The GITHUB_NOTIFY_CHAT_ID setting routes all GitHub notifications to a separate Telegram group, keeping your DM clean for actual conversation.
When GITHUB_NOTIFY_CHAT_ID is set, all GitHub event notifications go to the configured group:
| Event | Normal notification | Agent output |
|---|---|---|
| Push | Commit summary with branch and author | - |
| Pull request | Open/close/merge/reopen summary | PR review agent posts its review summary here |
| Issues | Open/close/reopen summary | Issue triage agent posts its triage summary here |
| Issue comments | Comment text with author and link | - |
| PR reviews | Review submitted/approved/changes requested | - |
Both the standard event formatters and the agent outputs (PR review, issue triage) route to the same group. There is no way to split them - it is all or nothing.
When GITHUB_NOTIFY_CHAT_ID is not set, everything goes to the user's DM as before. Zero behavior change.
Only GitHub events are rerouted. Everything else stays in your direct conversation:
- Interactive chat messages
- Scheduled job output (reminders, Claude jobs)
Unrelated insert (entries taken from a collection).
# BRD-K54134201

Organism: Homo sapiens
Source: Harmonizome dataset LINCS L1000 CMAP Chemical Perturbation Consensus Signatures
Set type: small molecule perturbation
Association: gene-small molecule associations by differential expression of gene following small molecule perturbation
Measurement: gene expression by L1000 assay

Increased expression (200):
EXOC2, PHKB, SLC39A8, TRIO, TRIM44, TAP2, ARHGAP1, LY75, PIGG, BTN3A2, ATM, KIF2A, SPG11, STX18, INTS9, ACSM3, COL14A1, PLCB4, C2orf68, EGFL6, CHRDL1, CLIP1, MSL3, DYNC1LI2, ANKS1A,
SETBP1, PLCE1, TMEM109, GUCY1A2, ZFYVE26, IDO1, RNF4, SRPK1, SEPTIN11, CH25H, SOHLH2, ACAD8, CHST2, H2BC12, PPT2, FNBP4, CDYL, BBS1, KIF13B, HEY2, MYOF, ERAP2, ASXL2, CLASRP, DPH2,
AIFM1, EMC2, MAP3K8, NCOA6, SPRY1, CYTIP, EPOR, KMT5B, TMEM131, TSC22D1, TTC28, MBTPS1, BTN3A3, UPF3A, HARS2, PTPRC, MAGEA3, POLA1, MTM1, MAN2B2, ECPAS, BACE1, STAT5A, ATXN2, TGOLN2,
SENP7, RBBP7, BHLHE41, FOXO1, NSD2, NFS1, NEK9, SKIC3, ARAP2, ZC3H11A, WASHC5, PLAGL2, MUC1, FBXL4, RTN4, LAPTM4B, ITGA4, TENM4, PURA, ADD1, SPART, SEC14L1, BLTP1, KCNMB3, FAM193A,
MFHAS1, SLAMF1, SMC3, OLFML3, PLPP2, NKTR, NELFA, LGR5, TSFM, LXN, STK26, ZCCHC24, NUDT13, PTGIS, ATXN7, PZP, TNPO3, SECISBP2, RALBP1, FSCN1, TFF3, SMARCC2, AHCYL1, TECPR2, ITK,
SMC1A, CLCN6, BICC1, RPA1, MAN2A1, C9orf78, SLC20A1, LRRK1, PITRM1, IRF1, ANKRD17, KANK2, PABPC1, SLAMF8, SRSF4, PDGFRB, CASK, MYLIP, SPATS2L, SETD1B, LAMC1, PRDM5, FASLG, CDC16, GNAQ,
CREBBP, LRBA, TFCP2, MCTP2, ALDH18A1, IGF2R, GOLGA3, SFTPB, CDK2, KAT7, PTGER4, HERC1, ACSL5, ZNF236, MAF, TMEM43, P2RX4, MOCOS, UPF3B, CLIC5, CCL13, ERAP1, DENND4A, HOXB5, LMF1,
NOAZFP, TIMELESS, TFPI, TP53BP1, IGF1R, MBOAT2, LPIN2, MAGEA12, KCNJ2, PCBP1, NT5E, PEX1, SEPTIN9, OLFML2B, MMP7, VCL, ZNF135, SLC12A8, LRP4, BTN2A1, WIPF1, MARK1, SRPRA, MXRA5, AFG3L2

Decreased expression (301):
PEPD, CEBPA, SNCB, SDHAF1, ANGPT4, CEND1, PKMYT1, EMC9, CENPBD2P, H1-3, MYBL2, COPE, DCXR, ABCB8, CREB3, REG1A, ADRA2B, ASGR2, POLD1, SCN2A, MCAT, PAX3, CNNM1, MBD3, P2RX2,
GID8, SMARCD2, KLK15, CA5A, TXN2, ZBTB48, TRABD, NCAPH2, EPHB4, DNMT3L, GFUS, SGTA, TOLLIP, GFRA2, GET1, RANGAP1, GRB2, CDCA3, BAK1, PITX3, GCAT, H1-1, PGPEP1, MAP3K10, ATP2B3,
CCK, PYCR3, SCNM1, ALX4, CBX8, ASIP, POLR2D, NKX2-8, CENPA, CPNE6, GRIN2C, SIKE1, LYL1, RBFOX1, GTF2A1, TAOK2, KHK, SPTB, BCAS4, PPP1R2C, AKR7A3, MTMR12, TM4SF5, TLX3, PSPN,
SULT4A1, GRM2, GNAO1, GRK2, PLEKHO1, TSSC4, SLC12A5, FKBP8, FANCC, BSG, TUBB4A, ACOT7, H1-4, HSPBP1, E2F1, KIF22, GUK1, AHDC1, BET1L, BFSP2, CEBPG, GPX4, GNAI2, TYROBP, GRIN1,
CYP4F2, RFC2, SLC25A10, FAM76A, REX1BD, MYCNOS, H2AC18, ATAD5, CA5BP1, TIMP2, TRPM8, SPHK1, SNN, SPI1, GP9, COX6A2, MT3, REG1B, GPS1, RAB40C, SIM2, SOSTDC1, THOP1, NDUFA9, KPTN,
SMARCB1, FTCD, MXD3, KLHL1, SNRPD3, NKX3-2, ZMAT5, ZNF669, KLHDC3, SEC14L4, MYBPC3, ARR3, ADGRB2, ABO, XPNPEP3, CENPM, AP4M1, MAPT, CUX2, C8G, NCS1, SLC27A5, CCDC85B, ZSCAN12, ABCG5,
ARHGDIG, PIAS2, ABHD8, NCF4, SRPK3, RBM42, SH2B2, NUP58, ACOT8, ST8SIA2, ATXN7L3B, MRPL2, TGM4, PDE11A, FSD1, PTPRK, ZNF79, RHBDD3, PRDM12, DOC2A, MAGEB2, VAX2, H2AP, PODXL2, ELP6,
EPCIP, MAPK8IP2, KCNE1, APOC2, RRP7A, CCNK, FAABTP, TERT, HS6ST1, UTF1, ONECUT1, HOXA6, ANG, CD300C, ADAM11, CCDC88A, TP53AIP1, ANKRD2, BTNL8, CELSR3, TEX13B, RIBC2, SIVA1, CASZ1, HUS1,
EIF4A1, OR10C1, PPP4C, THAP3, NFKBIB, EEF1A2, NUDT15, GPX1, FGF14, RECQL4, TAGLN, OGFR, ZC3H3, GRTP1, FZR1, NOC4L, ZFP36L1, NUDT1, SERPINA3, SSX2IP, DOK3, PREB, BORCS8, FOXB1, TARBP2,
MGAT1, LRP3, ALDOB, PPP2R5B, ATP5F1D, FGF6, SLC16A3, FBXL18, LINC01587, SV2A, HPCAL4, DDX49, DRG1, FAM120C, CACNA1B, CYP2C18, SNRPN, CRYBB2, MYL1, EXO1, TRIM46, SLC4A3, ABHD17A, CD300A, BRSK2,
SPC25, CACNB1, CLDN18, PTPA, TOM1L2, ROGDI, KCTD15, NDUFB8, TIMM10, BCL7A, CIRBP, FBXL15, SAMD4B, DDX6, KRT33A, WDR62, SNX11, CDK5, SPATS2, TPRA1, ILK, MYBPC1, PHKG1, MUC6, DSCC1,
CDT1, JMJD4, ANXA10, CPN2, FOXL1, HIRIP3, UBQLN4, RXFP3, DGKZ, GTF2H3, NXPH4, RAB30, TEDC2, EFNA3, XAB2, ARMC6, TFAP2B, MUC3A, MTTP, HSF4, UROS, KREMEN2, ATP4A, LANCL2, WNT16,
BCL7C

- Generic webhook notifications (
/webhookendpoint) - Voice message responses
- File/photo responses
Open Telegram and create a new group:
- Tap the compose/pencil icon (bottom-right on mobile, top-left on desktop)
- Select New Group
-
Add your Kai bot as a member - search by its
@username - Name it something descriptive (e.g., "Kai GitHub", "Dev Notifications")
- Tap Create
The bot needs to be a member of the group to send messages there. You can make the group private - the bot does not need admin privileges to send messages.
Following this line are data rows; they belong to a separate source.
2510039O18Rik, Aaas, Aamp, Aar2, Aars1, Aars2, Abcb6, Abcb9, Abcc1, Abcf2, Abcf3, Abhd11, Abhd12, Abhd4, Acaa2, Acadvl, Acbd6, Acot7, Acsf2, Acsf3, Acsm5, Actr1a, Acy3, Adck1, Adi1,
Adipor1, Adissp, Adprh, Adrm1, Adsl, Adss1, Aga, Agap3, Agpat1, Agpat2, Ahcy, Ahsa1, Aimp2, Ak2, Akip1, Akr1a1, Akr1b1, Akr7a5, Akt1, Akt1s1, Akt2, Alas1, Aldh2, Aldh7a1, Aldoa,
Aldob, Alg1, Alg3, Alg9, Alkbh3, Alyref, Ambra1, Amdhd2, Amfr, Amz2, Anapc11, Anapc16, Anapc5, Anapc7, Angel1, Angpt4, Ankrd13b, Ankrd33b, Ano10, Anxa11, Anxa6, Ap1b1, Ap1m1, Ap2a1, Ap2a2,
Ap2b1, Ap2m1, Ap2s1, Ap3d1, Ap3s2, Apba3, Apbb1, Apex1, Aph1a, Apmap, Aprt, Aqp8, Arf1, Arf3, Arf5, Arfgap1, Arfgap2, Por, Arhgap1, Arhgap10, Arhgdia, Arhgdig, Arl2, Arl6ip5, Arl8a,
Armc6, Arpc1a, Arpc4, Arpin, Asb6, Ascc2, Atg13, Atg16l1, Atg4b, Atg4d, Atg7, Atic, Atmin, Atp13a1, Atp13a2, Atp1a1, Atp5f1b, Atp5f1c, Atp5f1d, Atp5f1e, Atp5mc1, Atp5po, Atp6ap1, Atp6v0a1, Atp6v0a2,
Atp6v0b, Atp6v0c, Atp6v0d1, Atp6v0e2, Atp6v1b2, Atp6v1e1, Atp6v1f, Atp6v1g1, Atraid, Atrip, Atxn10, AU040320, Aup1, Aurkaip1, Axin1, B3gat3, B4galt3, B4gat1, Babam1, Bacc1, Bag3, Bag6, Bahd1, Banf1, Bbc3,
Bbln, Bbs2, Bcam, Bcar1, Bcas3, Bcat2, Bckdha, Bckdk, Bcl11b, Bcl7b, Bcl9l, Blcap, Blnk, Bloc1s1, Bnc2, Bnip1, Bod1, Bola1, Bop1, Borcs5, Borcs8, Brap, Brat1, Brd3os, Brd4,
Bri3bp, Brk1, Brms1, Bsdc1, Bsg, Btbd2, Bud13, Bysl, C1qbp, Cabin1, Cacna1s, Cacnb1, Cad, Calcoco1, Calm3, Cand1, Cant1, Capn10, Capns1, Capzb, Card19, Carm1, Cc2d1a, Ccdc107, Ccdc12,
Ccdc124, Ccdc22, Ccdc51, Ccdc71, Ccdc97, Ccm2, Ccndbp1, Ccne1, Ccs, Cct3, Cct5, Cct7, Cd151, Cd2bp2, Cd320, Cd5l, Cd68, Cd99l2, Cdc26, Cdc34, Cdc37, Cdh22, Cdh4, Cdipt, Cdk2ap1,
Cdk4, Cdpf1, Cds1, Cebpa, Cenpv, Cep170b, Cers1, Cgref1, Chchd10, Chchd2, Chchd4, Chchd5, Chchd6, Chd1l, Chid1, Chmp1a, Chmp2a, Chmp4b, Chmp6, Chmp7, Chpf, Chpf2, Chrac1, Chrna2, Chtf8,
Churc1, Ciao1, Ciao3, Ciapin1, Cidea, Cisd3, Cish, Ciz1, Clcn7, Clic4, Cln6, Clpb, Clpp, Clptm1, Clptm1l, Cltb, Cluh, Clybl, Cmtr1, Cnbd2, Cnn1, Cnot10, Cnppd1, Coa4, Coa8,
Coasy, Cog1, Cog2, Cog4, Colq, Commd1, Commd2, Commd4, Commd5, Commd9, Comt, Comtd1, Copa, Cops4, Cops6, Cops7a, Cops7b, Cops8, Copz2, Coq4, Coq6, Cox10, Cox4i1, Cox5b, Cox6a1,
Cox6a2, Cox7a2, Cox7a2l, Cox8a, Coxfa4, Cpsf3, Crtc1, Cryab, Cryz, Csnk1d, Csnk2b, Cst6, Cstf1, Ctbp1, Ctdnep1, Ctdsp1, Ctdsp2, Ctsa, Ctsb, Ctsd, Ctsh, Cuedc2, Cul7, Cul9, Cuta,
Cwf19l1, Cxcr6, Cxxc1, Cyb561a3, Cyb561d2, Cyb5a, Cystm1, Dagla, Dapk3, Daxx, Dbi, Dcaf11, Dcaf15, Dcaf7, Dcakd, Dctn1, Dctn2, Dctn3, Dctpp1, Ddb1, Ddt, Ddx23, Ddx24, Ddx31, Ddx51,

Telegram groups have negative integer chat IDs (e.g., -5241088228). Individual users have positive IDs.
Option A: Send a message and check the logs
- Send
/startin the new group (bot commands are always visible to bots, even with privacy mode) - Check Kai's logs for the chat ID:
# Production grep "chat_id" /var/lib/kai/logs/kai.log | tail -5 # Development grep "chat_id" logs/kai.log | tail -5
Option B: Temporarily use getUpdates
If the webhook is consuming updates so they don't appear in getUpdates, you can temporarily disable the webhook, send a message, poll for it, then restore the webhook:
# Remove webhook temporarily
curl -s "https://api.telegram.org/bot$TELEGRAM_BOT_TOKEN/deleteWebhook"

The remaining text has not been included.